– Так что, как только все свои великие замыслы я осуществлю, так тут же брак с аглицким транссексуалом расторгну и на Лолите, зазнобушке моей, всенепременно женюсь. А там и детишки пойдут, и в наследство им все Соединенные Штаты России достанутся.
– Круто! – восхитился Баюн.
– Да какие у вас такие великие замыслы имеются?! – возопил Хаванагила.

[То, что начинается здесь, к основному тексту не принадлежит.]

- H+ + NADH + trans-Hex-2-enoyl-[acyl-carrier protein] -> Hexanoyl-ACP (n-C6:0ACP) + NAD+ in the cytoplasm. enoyl-[acyl-carrier-protein] reductase (NADH) (n-C6:0) (EC 1.3.1.9), encoded by BN2628_RS00900. MetaNetX MNXR68780.
- H+ + Hexanoyl-ACP (n-C6:0ACP) + Malonyl-[acyl-carrier protein] -> 3-Oxooctanoyl-[acyl-carrier protein] + acyl carrier protein + CO2 in the cytoplasm. 3-oxoacyl-[acyl-carrier-protein] synthase (n-C8:0) (EC 2.3.1.41), encoded by BN2628_RS11630. MetaNetX MNXR81386.
- 3-Oxooctanoyl-[acyl-carrier protein] + H+ + NADPH <-> (R)-3-Hydroxyoctanoyl-[acyl-carrier protein] + NADP+ in the cytoplasm. 3-oxoacyl-[acyl-carrier-protein] reductase (n-C8:0) (EC 1.1.1.100), encoded by BN2628_RS05085. MetaNetX MNXR68191.
- (R)-3-Hydroxyoctanoyl-[acyl-carrier protein] -> H2O + trans-Oct-2-enoyl-[acyl-carrier protein] in the cytoplasm. 3-hydroxyacyl-[acyl-carrier-protein] dehydratase (n-C8:0) (EC 4.2.1.59), encoded by BN2628_RS13570. MetaNetX MNXR68178.
- H+ + NADH + trans-Oct-2-enoyl-[acyl-carrier protein] -> NAD+ + Octanoyl-ACP (n-C8:0ACP) in the cytoplasm. enoyl-[acyl-carrier-protein] reductase (NADH) (n-C8:0) (EC 1.3.1.9), encoded by BN2628_RS00900. MetaNetX MNXR68782.
- H+ + Malonyl-[acyl-carrier protein] + Octanoyl-ACP (n-C8:0ACP) -> 3-Oxodecanoyl-[acyl-carrier protein] + acyl carrier protein + CO2 in the cytoplasm. 3-oxoacyl-[acyl-carrier-protein] synthase (n-C10:0) (EC 2.3.1.41), encoded by BN2628_RS11630. MetaNetX MNXR81380.
- 3-Oxodecanoyl-[acyl-carrier protein] + H+ + NADPH <-> (R)-3-Hydroxydecanoyl-[acyl-carrier protein] + NADP+ in the cytoplasm. 3-oxoacyl-[acyl-carrier-protein] reductase (n-C10:0) (EC 1.1.1.100), encoded by BN2628_RS05085. MetaNetX MNXR68183.

Genes: BN2628_RS13570, BN2628_RS05085, BN2628_RS11630, BN2628_RS11625, BN2628_RS06950, BN2628_RS00900, BN2628_RS12775, BN2628_RS00740, BN2628_RS02545, BN2628_RS12680

Subsystem: Fatty acid synthesis
Organism: Solanum lycopersicum
Source: MapMan bin assignment (MapMan store resource 539)

Oxidase (2):
LOC101256030, LOC101261840

MapMan bin: Redox homeostasis > ascorbate-based redox regulation > ascorbate metabolism > L-gulose and D-gluconorate biosynthesis pathways
Identifier: 10.5.8.2
Parent terms: is a Redox homeostasis > ascorbate-based redox regulation > ascorbate metabolism
Child terms with annotated genes: Redox homeostasis > ascorbate-based redox regulation > ascorbate metabolism > L-gulose and D-gluconorate biosynthesis pathways > L-gulono-1,4-lactone oxidase (GULLO) (2)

– А замысел у меня один: объединенными силами восстановить вертикаль власти на Северном Кавказе.
Будите Лолитку!
Кот разбудил ее. Я коротко разобъяснил Лолите мои намерения. Она как-то не совсем прочухала мой гениальный план. Но я ей сказал, что сам обливаю сердце кровью, но ведь не для себя, а для державы. Раньше думай о Родине, а потом о себе.
– Так ты что, Мишенька, и целовать ее будешь?
– Так ведь без любви, детка! А это не считается.
– И любить ее тоже будешь без любви?
– Какая на хрен любовь?!! Обычная деловая пистонизация. Во имя Отчизны.
– Понимаю, понимаю... – но как-то затосковала.
И я, оставив Лолитку на попечение Хаванагилы до окончательного замирения Кавказа, пустил вскачь моего верного коня, в Берлине пересел на коня компании «Бритиш Эйрвейз» и вскорости оказался в Лондоне, где жена моя, аглицкая принцесса, ждала меня для брачного совокупления во имя Родины. А там, глядишь, восстановим вертикаль власти на Северном Кавказе. А там, глядишь, договорюсь с Америкой, сдамся Китаю и стану императором Всемирной Российской империи Мих Цзэлаем. (Работает голова! Ух, работает!) Всех ждет мир и благодать!
Только вот зря аглицкая принцесса целовала и ласкала меня. Фаллос мой, пенис мой, услада дев русских, никак на аглицкую принцессу не реагировал. И не мог реагировать, потому что кот Баюн все перепутал. Оказывается, аглицкая принцесса хотела не под Россию в моем лице лечь, а Россию в моем лице под Англию положить, на что фаллос мой, пенис мой, услада дев русских, пойти никак не мог.
Сначала мне начистила рожу палата лордов, а потом надрала задницу палата общин. (Таки не уберег я ее.) А потом Королевский суд экстрадировал меня обратно в Путиславль, хотя никто моей выдачи не требовал. И по прошествии нескольких месяцев я вернулся в Путиславль. Прямо на какую-то свадьбу.
– What is? – спросил я начищенной рожей.
– Да свадьбу гуляем, батюшка, – ответил мне из-под стола какой-то боярин.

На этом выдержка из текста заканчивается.